### Introduction

Hello everyone! In this blog post, we will discuss how to take the integral of $\sin 2x$. This is important to know, because it touches on two important concepts – integrals of trigonometric functions and $u$-substitution.

### Integrals of Trig Functions

We know that the derivative of $\sin x$ is $\cos x$, and the derivative of $\cos x$ is $-\sin x$. If you want a proof of these concepts, you can find one ocw.mit.edu/courses/18-01sc-single-variable-calculus-fall-2010/.._MIT18_01SCF10_Ses8d.pdf here and https://www.albert.io/blog/derivative-of-cosx-proof-review/ here.
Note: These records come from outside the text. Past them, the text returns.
Organism: Homo sapiens
Source: ChEA3 tissue library, prostate
Content: genes co-expressed with the factor in samples of this tissue

Co-expressed genes (300):
ELK3, FRMD6, FGD6, NHS, CD44, MET, TPM4, PHLDA1, GLIPR1, BMAL2, PHLDB2, RBMS1, OTUD4, STK17A, ACSL4, FMNL2, CHST11, PTPN12, SMAD3, CLCF1, WWC2, PPP4R1, DST, TEAD1, ARHGAP21,
DSE, RBMS2, ARSJ, SERPINB8, SERTAD2, ANXA2, IER3, MAP4K5, PARD3, MYO1B, ITGA2, EXT1, HBEGF, ARHGEF28, PTPN14, CAPN2, CCDC82, ITGA6, SSH1, TIAM1, TFCP2, ANKLE2, SH3RF2, SPRED2, UBASH3B,
CD59, CDCP1, CLIP4, ZC3H12C, SPAG9, INHBA, TRIO, CREB5, PTPRE, LAMB3, NUMB, ETS2, SLC15A4, MYOF, HAS2, SPRY2, SWAP70, TIPARP, SMCO2, CLDN1, LUZP1, STK24, FHL2, LIMA1, SPRED1,
KLF10, PITPNC1, RUNX1, PDE8A, CRIM1, WWTR1, TFPI2, ZSWIM6, TNFAIP3, RASAL2, SIK3, TGFBR2, HRH1, ERAP1, IFNE, PPTC7, CD55, GPAT3, TRAF1, DOCK9, FGF2, FNDC3B, LPAR1, LAMC2, MSN,
NAV2, ANXA3, SOX7, SCAF4, KIRREL1, KLF5, AMPD3, WAPL, SLC20A2, EXOC6B, TNC, SCRN1, SLK, DUSP6, KIAA1549L, PLAGL1, CAB39, DOCK5, SYNJ2, B3GNT5, SRGAP1, NPAS2, SOWAHC, NRG1, PTPRK,
MACC1, ITGB1P1, PPARD, PLCXD2, KDSR, ANO6, GADD45A, RNF217, SERPINB1, NIPAL4, DUSP5, DRAM1, CCN1, FERMT1, HAS3, IL23A, NFE2L2, KCTD10, KLF7, AGFG1, PAK1, ETV6, VEZF1, SAMD4A, CHST15,
IL18, ENTPD7, MEAK7, RAP1B, BRWD3, TGIF1, MALL, SNAI2, AC013444.1, CLMP, C3orf52, IL13RA2, TPBG, PALM2AKAP2, RP11-530N7.2, ANXA1, PSTPIP2, ITGA3, IL4R, ZNF655, MAPK6P3, UGCG, LYST, N4BP1, PRDM1,
PLAUR, PLS3, DCBLD2, TNFRSF21, CCSER2, CDIN1, C6orf141, PPP1R18, SDR42E1, FLRT3, RCAN1, ELF4, ZNF185, DIS3, KLHL5, TGFA, RUNX2, BCAR3, ATP10D, GPATCH8, ERO1A, IRAK2, ITGB8, MPZL2, GPRC5A,
ECHDC1, OSBPL3, PATL1, CDK6, RBFOX2, SNX9, RP11-385D13.1, ZFC3H1, AC013461.1, RPL36AP33, EID3, MMP10, SACK1B, ANXA5, ETV5, RP3-389A20.5, COTL1, CYLD, SLC14A1, LMO7, IFNA1, ROCK2, KLK10, HERC4, NAV3,
POGLUT3, EGFR, AFAP1, PIK3CA, L3MBTL4, LPXN, NR3C1, CEACAM1, SGPP2, DAPP1, EPS8, TSC22D2, CNN3, CMTM3, RPL7P25, CCDC68, TNIP1, SPTBN1, PLEKHA2, SP140L, FERMT2, DUSP7, IQGAP1, GAREM1, DNAJB6,
KLF12, ATP2B4, MAML2, VEGFC, ACTN1, ICAM1, ARAP2, DSC3, RPS2P44, IFNA20P, HMGA2, EPB41L2, EDN1, RASA2, USP31, NTN4, CASP4, PGS1, PPP4R4, GALNT5, OSMR, CCNJ, S100A10, NIPBL, MMP3,
AIFM2, ITGB1, CD40, SLC36A4, NCEH1, CCNYL1, SLMAP, CSNK2A2, ITPRIP, BACH2, SAV1, ACOT9, RAD51AP2, MTSS1, KBTBD2, NCOA3, SERPINB2, SMURF2, NUAK1, EPHA2, EHD4, FOXO1, DGKA, ASAP1, PLIN2

Transcription factor: ETS1 (ETS proto-oncogene 1, transcription factor)
Joubert syndrome
Homo sapiens, Enrichr library Rare Diseases GeneRIF ARCHS4 Predictions

Set type: genes associated with a disease
Resource: https://www.ncbi.nlm.nih.gov/gene/about-generif

Genes (200):
ACOT11, ADAMTSL3, ADGB, AGBL2, AGO3, AK7, AP4S1, ARMC3, ASB3, C15orf40, C1orf87, C2orf81, C4orf36, CA5A, CAPSL, CC2D2A, CCDC122, CCDC146, CCDC150, CCDC190, CCDC30, CCDC33, CCDC40, CDHR3, CDHR4,
CDKL5, CEP112, CEP126, CETN2, CFAP100, CFAP126, CFAP157, CFAP206, CFAP221, CFAP263, CFAP43, CFAP44, CFAP45, CFAP46, CFAP52, CFAP54, CFAP57, CFAP65, CFAP69, CFAP70, CFAP74, CFAP91, CHST6, CIBAR2, CIMAP3,
CLXN, CNGA4, CSPG4P12, DCDC1, DNAAF1, DNAH10, DNAH11, DNAH12, DNAH2, DNAH3, DNAH5, DNAH6, DNAH7, DNAH9, DNAI1, DNAL1, DNALI1, DRC1, DRC3, DRC7, DRC8, DRC9, DZANK1, ECT2L, EFCAB12,
EFCAB6, EFHB, EFHC1, EPB41L4A, FAM216B, FAM221A, FAM227A, FAM228B, FAM81B, FANK1, FHAD1, FOXJ1, FRK, FRMPD2, FSIP2, FTO, FZD3, GSTO2, GTF2IRD2, HCAR1, HNRNPA1P54, HOATZ, HYDIN, IFT172, IFT22,
IFT38, IFT81, INTU, KIAA1328, KIAA2012, KIF19, LDLRAD1, LINC02210, LRRC46, LRRC71, LRRC74B, LRTOMT, MCF2L2, MIPOL1, MORN3, MPV17L, MYCBPAP, NEDD4, NEK10, NEK5, NPHP1, NWD1, ODAD1, ODAD2, ODF2L,
OLA1P3, PAAF1, PCDHA4, PGM5P2, PLEKHA5, PPIL6, RABL2A, RASEF, RFX3, RILPL1, RNFT2, RP11-307A17.2, RP11-467J12.4, RP5-1000K24.2, RPAP2, RPGRIP1L, RPS6KA5, RSPH1, RSPH10B, RSPH10B2, RSPH3, RSPH4A, SANBR, SAXO2, SLC35E3,
SNTN, SPA17, SPAG17, SPAG6, SPATA17, SPATA18, SPATA6L, SPEF1, SPEF2, SRGAP3, STK33, STMND1, STPG1, TCF23, TCTN1, TCTN2, TEKT1, TEKT2, TEX9, TIPE1, TMEM212, TMEM231, TMEM232, TMEM67, TOGARAM2,
TPPP3, TSLIG3C, TSPAN19, TTC21A, TTLL9, UBXN10, VWA3A, VWA3B, WDPCP, WDR38, WDR90, WTIP, ZBBX, ZBTB8A, ZBTB8B, ZMYND10, ZNF26, ZNF273, ZNF382, ZNF445, ZNF506, ZNF713, ZNF793, ZNF8, ZNF891
Clopidogrel bisulfate
Homo sapiens, DSigDB

Evidence: text mining of abstracts

Genes named with it (66):
- ACACA (acetyl-CoA carboxylase alpha): PMID 21447430, 21719452, 21988922, 23268703, 21701635, 22075236
- ACE (angiotensin I converting enzyme): PMID 20354221, 21982663, 20334804, 23130153, 19185934, 24776465
- ACIN1 (apoptotic chromatin condensation inducer 1): PMID 20947374, 20738445, 20874673, 20426498, 20170841, 20050853
- ACKR5 (atypical chemokine receptor 5): PMID 21498913, 20644943, 20446946, 22001104, 20728084, 23952051
- ADAMTS13 (ADAM metallopeptidase with thrombospondin type 1 motif 13): PMID 22450533, 23111862, 22790639, 24453831, 24303458, 20335786
- ADCY8 (adenylate cyclase 8): PMID 20966167, 21586365, 20595015, 20858171, 24745016, 21287353
- ARSA (arylsulfatase A): PMID 20424540, 23136102, 21907949, 21919555, 23195914, 22568050
- ATM (ATM serine/threonine kinase): PMID 22568050, 25021884, 23485835, 25021883, 22682873, 22682873
- ATP4A (ATPase H+/K+ transporting subunit alpha): PMID 22190530, 20456741, 20479661, 21806563, 20659222, 22198703
- ATP8A2 (ATPase phospholipid transporting 8A2): PMID 24762247, 22306816, 23093496, 20195827, 21946947, 23167304
- BEST1 (bestrophin 1): PMID 24225199, 21840155, 20676796, 24136585, 21681279, 23023302
- CAD (carbamoyl-phosphate synthetase 2, aspartate transcarbamylase, and dihydroorotase): PMID 21459271, 23056288, 22503564, 19232444, 21841343, 20730065
- CD40LG (CD40 ligand): PMID 20492465, 22661187, 22137075, 20586923, 24388620, 20736449
- CDT1 (chromatin licensing and DNA replication factor 1): PMID 22209339, 22624833, 24088005, 23364775, 23462555, 22153531
- CROT (carnitine O-octanoyltransferase): PMID 24087993, 20839914, 22293119, 19920055, 24170778
- CYGB (cytoglobin): PMID 20877456, 20425476, 19347265, 21803320, 21917683, 20471192
- CYP2B6 (cytochrome P450 family 2 subfamily B member 6): PMID 20208389, 23355205, 22830954, 21209232, 23381968, 21296219
- CYP2C8 (cytochrome P450 family 2 subfamily C member 8): PMID 20877456, 21075428, 22588608, 23537811, 23670120, 21718233
- CYREN (cell cycle regulator of NHEJ): PMID 22577603, 23364958, 22242721, 21990537, 23789678, 22535273
- DDR2 (discoidin domain receptor tyrosine kinase 2): PMID 21704806, 21073667, 21948719, 20486727, 22313346, 22329616
- DES (desmin): PMID 21924575, 24322887, 20882655, 24627416, 22075236, 24822103
- DLD (dihydrolipoamide dehydrogenase): PMID 22851059, 22041644, 21146675, 21988922, 20966600, 20621513
- DUSP8 (dual specificity phosphatase 8): PMID 20170822, 21423686, 23340097, 24293976, 22424855
- F3 (coagulation factor III, tissue factor): PMID 21241972, 24043321, 22646071, 23619701, 20529097, 20196517
- F9 (coagulation factor IX): PMID 22309046, 23135379, 23064666, 21551462, 21640216, 21231856
- FABP6 (fatty acid binding protein 6): PMID 24437181, 23834376, 22371053, 19703819, 23810503, 22028352
- HBB (hemoglobin subunit beta): PMID 21147584, 20502223, 21315226, 20061339, 23386254, 24682494
- HLP (hyperkeratosis lenticularis perstans): PMID 22243420, 23773422, 23400261, 19687016, 22990067, 21834799
- HP (haptoglobin): PMID 23328965, 23971791, 24890530, 20642320, 21221715, 24136466
- ICAM1 (intercellular adhesion molecule 1): PMID 23039797, 21688134, 20133375, 22001104, 23952051
- IGLL1 (immunoglobulin lambda like polypeptide 1): PMID 23601577, 21696537, 21924759, 23886632, 21386857, 23351270
- IGLL2P (immunoglobulin lambda like polypeptide 2, pseudogene): PMID 20526388, 21919956, 19712984, 20650435, 24161142
- IGLL3P (immunoglobulin lambda like polypeptide 3, pseudogene): PMID 21571492, 23192851, 20732491, 20451242, 21924759, 20458439
- IL10 (interleukin 10): PMID 20873239, 22189756, 22189756, 22028806, 22897925, 23861957
- IL6 (interleukin 6): PMID 21498913, 21084246, 21084246, 21073332, 21073332, 21602258
- INS (insulin): PMID 22795712, 20233976, 21822392, 20230539, 20802246, 20118153
- IRF6 (interferon regulatory factor 6): PMID 24142066, 25061708, 20720514, 24922791, 21237253
- KAT5 (lysine acetyltransferase 5): PMID 22624833, 22462746, 23346768, 22368149, 22285300, 21527445
- MMEL1 (membrane metalloendopeptidase like 1): PMID 22144668, 22188544, 21613806, 21085001, 23245937, 22503564
- MPO (myeloperoxidase): PMID 23248405, 22651985, 25020635, 20394040, 23499857
- NFKBIL1 (NFKB inhibitor like 1): PMID 22382501, 23036280, 24636047, 23686351, 22380001, 23652407
- P2RY12 (purinergic receptor P2Y12): PMID 24437181, 21716274, 21831410, 22996695, 24088127, 23940995
- P2RY2 (purinergic receptor P2Y2): PMID 20926753, 20873965, 21138823, 20846600, 21237322, 21067313
- PDE1B (phosphodiesterase 1B): PMID 22659587, 22672107, 21153029, 24984214, 24107485, 23476040
- PF4V1 (platelet factor 4 variant 1): PMID 24665827, 24665827, 22614874, 22614874, 24433307, 22028806
- PHETA1 (PH domain containing endocytic trafficking adaptor 1): PMID 22513142, 23111421, 23111421, 22504157, 22504157, 23275066
- PLA2G15 (phospholipase A2 group XV): PMID 23735342, 20124733, 20363764, 20107305, 23474908, 20007979
- PLAT (plasminogen activator, tissue type): PMID 20516378, 23726849, 21406646, 23352679, 19912320, 23454910
- PLXNA3 (plexin A3): PMID 20883388, 21784392, 20858862, 20179285, 21310311, 21783169
- PON2 (paraoxonase 2): PMID 22089343, 22520065, 23346768, 21527445, 21170047, 21972404
- PPIG (peptidylprolyl isomerase G): PMID 22166969, 19712984, 20651323, 19636246, 22724417, 24636047
- PR@: PMID 24336898, 19914687, 22425260, 24555950, 22819265, 24856643
- PRSS53 (serine protease 53): PMID 20462345, 21386709, 24636047, 23686351, 23991737, 24088127
- PTGS1 (prostaglandin-endoperoxide synthase 1): PMID 23212718, 21591982, 21591982, 22918738, 21505714, 22119155
- SERPINA5 (serpin family A member 5): PMID 20197594, 20124733, 21875778, 21239075, 22186968, 22619259
- SERPINB2 (serpin family B member 2): PMID 23404518, 20087372, 20508517, 20137761, 22897925, 21829057
- SLC52A2 (solute carrier family 52 member 2): PMID 24513044, 21484092, 22428607, 22166712, 23041015
- SLC6A3 (solute carrier family 6 member 3): PMID 24694769, 22727963, 23884111, 23106905, 21345843, 21857144
- TAT (tyrosine aminotransferase): PMID 23890573, 24694769, 22727963, 23106905, 23652062, 21345843
- TFRC (transferrin receptor): PMID 21607650, 23190065, 20962655, 24148324, 20947374, 20947374
- TNF (tumor necrosis factor): PMID 22171488, 21498913, 21153029, 24922791, 24469880, 24758255
- TRAPPC9 (trafficking protein particle complex subunit 9): PMID 22371626, 23351270, 22683020, 21340529, 21630270, 23908332
- VASP (vasodilator stimulated phosphoprotein): PMID 21538380, 22273694, 20142119, 22144668, 22188544, 20148735
- VWF (von Willebrand factor): PMID 23139119, 22086230, 21655675, 21078615, 24781842, 24781842
- WDTC1 (WD and tetratricopeptide repeats 1): PMID 20452655, 21212570, 22198802, 21799401, 20224050, 19176251
- ZNF160 (zinc finger protein 160): PMID 21215565, 22577603, 23375610, 22989428, 20502410, 21982183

Clearly, because the derivative of $\cos x$ is $-\sin x$, our integral will have something to do with $\cos x$, but to figure out exactly what it is, we will need a tactic called $u$-substitution.

### $u$-substitution

To do the tactic of $u$-substitution, we will take our integral $\displaystyle \int \sin 2x dx$ and express it in terms of some variable $u$, so that it becomes $\displaystyle \int g(u) dx * \dfrac{du}{dx}$ for some function $g(u)$. In this case, it is convenient to take $u = 2x$ so that the function becomes $\sin u$. In this case, we get the integral to be $\int \sin u dx * \dfrac{du}{dx} = \int 2\sin u du = -2\cos x$, which is our final answer.

### Conclusion

In this article, we went over how to take the integral of $\sin 2x$, which touches on some very important subjects – $u$-substitution and the integrals of trig functions. It is absolutely essential that you understand these for your calculus course. Good luck on your future math adventures!